Dataset content:
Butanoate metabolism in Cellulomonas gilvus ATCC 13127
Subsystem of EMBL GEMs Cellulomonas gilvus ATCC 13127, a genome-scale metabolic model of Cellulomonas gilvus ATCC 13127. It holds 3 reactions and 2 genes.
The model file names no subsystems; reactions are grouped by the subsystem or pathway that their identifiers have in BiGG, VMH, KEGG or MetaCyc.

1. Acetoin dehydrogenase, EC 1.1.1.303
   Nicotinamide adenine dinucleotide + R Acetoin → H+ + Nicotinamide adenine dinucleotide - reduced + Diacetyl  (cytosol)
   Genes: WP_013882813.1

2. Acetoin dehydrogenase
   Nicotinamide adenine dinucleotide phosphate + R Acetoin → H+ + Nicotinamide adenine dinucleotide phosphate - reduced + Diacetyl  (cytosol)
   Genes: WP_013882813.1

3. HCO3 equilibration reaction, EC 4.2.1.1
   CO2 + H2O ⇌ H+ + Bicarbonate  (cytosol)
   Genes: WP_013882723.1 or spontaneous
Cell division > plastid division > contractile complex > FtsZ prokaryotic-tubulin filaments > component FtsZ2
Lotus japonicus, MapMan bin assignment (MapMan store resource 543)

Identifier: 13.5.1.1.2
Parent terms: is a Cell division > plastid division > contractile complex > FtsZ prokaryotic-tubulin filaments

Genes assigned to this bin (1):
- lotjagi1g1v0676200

Task brief: From the first line to the last, retype the data exactly.

Solution for this problem:
Butanoate metabolism in Cellulomonas gilvus ATCC 13127
Subsystem of EMBL GEMs Cellulomonas gilvus ATCC 13127, a genome-scale metabolic model of Cellulomonas gilvus ATCC 13127. It holds 3 reactions and 2 genes.
The model file names no subsystems; reactions are grouped by the subsystem or pathway that their identifiers have in BiGG, VMH, KEGG or MetaCyc.

1. Acetoin dehydrogenase, EC 1.1.1.303
   Nicotinamide adenine dinucleotide + R Acetoin → H+ + Nicotinamide adenine dinucleotide - reduced + Diacetyl  (cytosol)
   Genes: WP_013882813.1

2. Acetoin dehydrogenase
   Nicotinamide adenine dinucleotide phosphate + R Acetoin → H+ + Nicotinamide adenine dinucleotide phosphate - reduced + Diacetyl  (cytosol)
   Genes: WP_013882813.1

3. HCO3 equilibration reaction, EC 4.2.1.1
   CO2 + H2O ⇌ H+ + Bicarbonate  (cytosol)
   Genes: WP_013882723.1 or spontaneous
Cell division > plastid division > contractile complex > FtsZ prokaryotic-tubulin filaments > component FtsZ2
Lotus japonicus, MapMan bin assignment (MapMan store resource 543)

Identifier: 13.5.1.1.2
Parent terms: is a Cell division > plastid division > contractile complex > FtsZ prokaryotic-tubulin filaments

Genes assigned to this bin (1):
- lotjagi1g1v0676200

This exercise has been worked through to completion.